I feel those words like another claw in my heart and every warning that’s been thrown at me the past few hours digs it deeper. I have never been a fool who thinks with his dick. I’m not starting now. “I want you to tell me, but you know I’ll find out.”

“Of course you will. You enjoy a challenge. Goodnight, Nick.”

She hangs up.





THAT CONVERSATION WITH FAITH HAUNTS me most of the night, and by seven in the morning, I’m at work behind my desk on the fifth floor of the second tallest building in San Francisco. By eight, I’ve woken up three clients, and drafted a contract.
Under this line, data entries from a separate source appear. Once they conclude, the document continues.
3-methyl-2-oxobutanoate hydroxymethyltransferase | 5,10-methylenetetrahydrofolate + (R)-3-methyl-2-oxobutanoate -> 2-dehydropantoate + tetrahydrofolate | mitochondrion | - | AO090001000594 | -
Ketol-acid reductoisomerase | 2-dehydropantoate + NADPH -> NADP(+) + (R)-pantoate | mitochondrion | - | AO090701000557 | -
Delta-1-Pyrroline-5-carboxylate dehydrogenase | L-glutamate 5-semialdehyde + NADP(+) -> L-glutamate + NADPH | mitochondrion | - | AO090001000549 | -
Glutamyl-tRNA synthetase | ATP + L-glutamate + transfer RNA -> AMP + L-glutamyl-tRNA(Glu) + diphosphate | mitochondrion | - | AO090102000234 | -
Aspartate transaminase | L-glutamate + oxaloacetate <-> 2-oxoglutarate + L-aspartate | mitochondrion | - | AO090011000679 | -
Alanine aminotransferase | L-glutamate + pyruvate <-> 2-oxoglutarate + L-alanine | mitochondrion | - | AO090003000164 | -
Branched chain amino acid aminotransferase | 2-oxoglutarate + L-isoleucine <-> L-glutamate + 2-keto-3-methyl-valerate | mitochondrion | - | AO090023000977 and AO090011000598 and AO090005000936 and AO090011000044 and AO090011000598 and AO090023000123 | -
Acetylornithine aminotransferase | L-glutamate + N-acetyl-L-glutamate 5-semialdehyde -> 2-oxoglutarate + N2-acetyl-L-ornithine | mitochondrion | - | AO090026000394 | -
Branched chain amino acid aminotransferase | 2-oxoglutarate + L-leucine <-> L-glutamate + (2S)-2-isopropyl-3-oxosuccinate | mitochondrion | - | AO090023000977 and AO090011000598 and AO090005000936 and AO090011000044 and AO090011000598 and AO090023000123 | -
N-acetylglutamate synthase | acetyl-CoA + L-glutamate -> CoA + N-acetyl-L-glutamate | mitochondrion | - | AO090701000729 | -
Acetylglutamate kinase | ATP + N-acetyl-L-glutamate -> ADP + N-acetyl-L-gamma-glutamyl phosphate | mitochondrion | - | AO090026000498 | -
N-acetyl-y-glutamyl-phosphate reductase | NADPH + N-acetyl-L-gamma-glutamyl phosphate -> NADP(+) + N-acetyl-L-glutamate 5-semialdehyde + phosphate | mitochondrion | - | Chr4_SC012_1076984-1077358 | -
3-hydroxybutyryl-CoA dehydrogenase | 3-hydroxybutyryl-CoA + NADP(+) <-> acetoacetyl-CoA + NADPH | mitochondrion | - | AO090206000053 | -
Acetyl-CoA C-acyltransferase | acetoacetyl-CoA + CoA <-> 2 acetyl-CoA | mitochondrion | - | AO090003001121 and AO090005000090 and AO090026000515 and AO090012000715 | -
Citrate synthase | acetyl-CoA + H2O + oxaloacetate <-> citrate + CoA | mitochondrion | - | AO090010000170 | -
Aconitate hydratase | citrate <-> cis-aconitate + H2O | mitochondrion | - | AO090005000045 | -
Aconitate hydratase | cis-aconitate + H2O <-> isocitrate | mitochondrion | - | AO090005000045 | -
NAD-dependent isocitrate dehydrogenase | isocitrate + NAD(+) -> 2-oxoglutarate + CO2 + NADH | mitochondrion | - | AO090003000008 and AO090012000629 | -
Branched chain amino acid aminotransferase | 2-oxoglutarate + L-valine <-> L-glutamate + (R)-3-methyl-2-oxobutanoate | mitochondrion | - | AO090023000977 and AO090011000598 and AO090005000936 and AO090011000044 and AO090011000598 and AO090023000123 | -
N-acetylglutamate synthase | L-glutamate + N2-acetyl-L-ornithine -> N-acetyl-L-glutamate + L-ornithine | mitochondrion | - | AO090701000729 | -
Ornithine carbamoyltransferase | carbamoyl phosphate + L-ornithine -> L-citrulline + phosphate | mitochondrion | - | AO090023000856 | -
Ornithine decarboxylase | L-ornithine -> CO2 + putrescine | mitochondrion | - | AO090026000097 | -
NAD-dependent glutamate dehydrogenase | L-glutamate + NAD(+) <-> 2-oxoglutarate + NADH + NH3 | mitochondrion | - | AO090001000717 | -
4-aminobutyrate aminotransferase | 2-oxoglutarate + gamma-aminobutyrate -> L-glutamate + succinate semialdehyde | mitochondrion | - | AO090701000206 | -
2-isopropylmalate synthase | acetyl-CoA + (R)-3-methyl-2-oxobutanoate -> CoA + 2-isopropylmalate | mitochondrion | - | AO090005001230 | -
3-isopropylmalate dehydrogenase | 2-isopropylmalate + NAD(+) -> NADH + (2S)-2-isopropyl-3-oxosuccinate | mitochondrion | - | AO090005001122 | -
Acetyl-CoA hydrolase | acetyl-CoA + H2O -> acetate + CoA | mitochondrion | - | AO090005000588 | -
Acetyl-coenzyme A synthetase | acetate + ATP + CoA -> acetyl-CoA + AMP + diphosphate | mitochondrion | - | AO090003001112 | -
Acetyl-CoA C-acyltransferase | 3-oxopalmitoyl-CoA + CoA <-> acetyl-CoA + myristoyl-CoA | mitochondrion | - | AO090003001121 and AO090005000090 and AO090026000515 and AO090012000715 | -
Acetyl-CoA C-acyltransferase | 3-oxomyristoyl-CoA + CoA <-> acetyl-CoA + lauroyl-CoA | mitochondrion | - | AO090003001121 and AO090005000090 and AO090026000515 and AO090012000715 | -
Acetyl-CoA C-acyltransferase | 3-oxolauroyl-CoA + CoA <-> acetyl-CoA + decanoyl-CoA | mitochondrion | - | AO090003001121 and AO090005000090 and AO090026000515 and AO090012000715 | -
Acetyl-CoA C-acyltransferase | 3-oxostearoyl-CoA + CoA <-> acetyl-CoA + palmitoyl-CoA | mitochondrion | - | AO090003001121 and AO090005000090 and AO090026000515 and AO090012000715 | -
Acetyl-CoA C-acyltransferase | 3-oxooctanoyl-CoA + CoA <-> acetyl-CoA + hexanoyl-CoA | mitochondrion | - | AO090003001121 and AO090005000090 and AO090026000515 and AO090012000715 | -
Acetyl-CoA C-acyltransferase | 3-oxodecanoyl-CoA + CoA <-> acetyl-CoA + octanoyl-CoA | mitochondrion | - | AO090003001121 and AO090005000090 and AO090026000515 and AO090012000715 | -
Acetyl-CoA C-acyltransferase | 3-oxohexanoyl-CoA + CoA <-> acetyl-CoA + butyryl-CoA | mitochondrion | - | AO090003001121 and AO090005000090 and AO090026000515 and AO090012000715 | -
Acyl-CoA dehydrogenase | butyryl-CoA + FAD -> trans-but-2-enoyl-CoA + FADH2 | mitochondrion | - | AO090103000106 and ZY077810 | -
Enoyl-CoA hydratase | trans-but-2-enoyl-CoA + H2O <-> 3-hydroxybutyryl-CoA | mitochondrion | - | AO090011000575 | -
3-hydroxyacyl-CoA dehydrogenase | 3-hydroxybutyryl-CoA + NAD(+) <-> acetoacetyl-CoA + NADH | mitochondrion | - | AO090001000629 and AO090026000443 and AO090009000113 and AO090026000411 and AO090103000436 | -
Acyl-coenzyme A oxidase | butyryl-CoA + oxygen -> trans-but-2-enoyl-CoA + hydrogen peroxide | mitochondrion | - | AO090005000479 | -
Very-long-chain acyl-CoA dehydrogenase | octanoyl-CoA + FAD -> trans-oct-2-enoyl-CoA + FADH2 | mitochondrion | - | AO090005000482 | -
Enoyl-CoA hydratase | trans-oct-2-enoyl-CoA + H2O <-> 3-hydroxyoctanoyl-CoA | mitochondrion | - | AO090011000575 | -
3-hydroxyacyl-CoA dehydrogenase | 3-hydroxyoctanoyl-CoA + NAD(+) <-> 3-oxooctanoyl-CoA + NADH | mitochondrion | - | AO090001000629 and AO090026000443 and AO090009000113 and AO090026000411 and AO090103000436 | -
Acyl-coenzyme A oxidase | octanoyl-CoA + oxygen -> trans-oct-2-enoyl-CoA + hydrogen peroxide | mitochondrion | - | AO090005000479 | -
Acyl-CoA dehydrogenase | hexanoyl-CoA + FAD -> trans-hex-2-enoyl-CoA + FADH2 | mitochondrion | - | AO090103000106 and ZY077810 | -
Enoyl-CoA hydratase | trans-hex-2-enoyl-CoA + H2O <-> 3-hydroxyhexanoyl-CoA | mitochondrion | - | AO090011000575 | -
3-hydroxyacyl-CoA dehydrogenase | 3-hydroxyhexanoyl-CoA + NAD(+) <-> 3-oxohexanoyl-CoA + NADH | mitochondrion | - | AO090001000629 and AO090026000443 and AO090009000113 and AO090026000411 and AO090103000436 | -
Acyl-coenzyme A oxidase | hexanoyl-CoA + oxygen -> trans-hex-2-enoyl-CoA + hydrogen peroxide | mitochondrion | - | AO090005000479 | -
Carnitine O-acyltransferase | palmitoyl-CoA + carnitine <-> palmitoyl-carnitine + CoA | mitochondrion | - | AO090001000295 | -
Acyl-coenzyme A oxidase | palmitoyl-CoA + oxygen -> trans-hexadec-2-enoyl-CoA + hydrogen peroxide | mitochondrion | - | AO090005000479 | -
Enoyl-CoA hydratase | trans-hexadec-2-enoyl-CoA + H2O <-> 3-hydroxypalmitoyl-CoA | mitochondrion | - | AO090011000575 | -
3-hydroxyacyl-CoA dehydrogenase | 3-hydroxypalmitoyl-CoA + NAD(+) <-> 3-oxopalmitoyl-CoA + NADH | mitochondrion | - | AO090001000629 and AO090026000443 and AO090009000113 and AO090026000411 and AO090103000436 | -
Very-long-chain acyl-CoA dehydrogenase | palmitoyl-CoA + FAD -> trans-hexadec-2-enoyl-CoA + FADH2 | mitochondrion | - | AO090005000482 | -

All while wearing a black suit with a royal-fucking-blue tie that reminds me of Faith’s dress. Her ripped dress, and that moment in the car when I’d leaned in and tasted her. The pencil in my hand snaps.

It’s at that moment that North pops his head in the door. “Can we—”

“No,” I say. “If you aren’t ready now, you won’t be. You have three hours before they arrive and you need a set of balls. Go find them.”

He shoves his glasses up his nose. “I actually know the location of my balls. The use of said—”

“I’m not going to teach you how to hold your balls,” I bite out. “Go play with them alone.”

He has the good sense to leave. Unfortunately, my assistant appears in the spot he’s just left. “I have coffee,” she says.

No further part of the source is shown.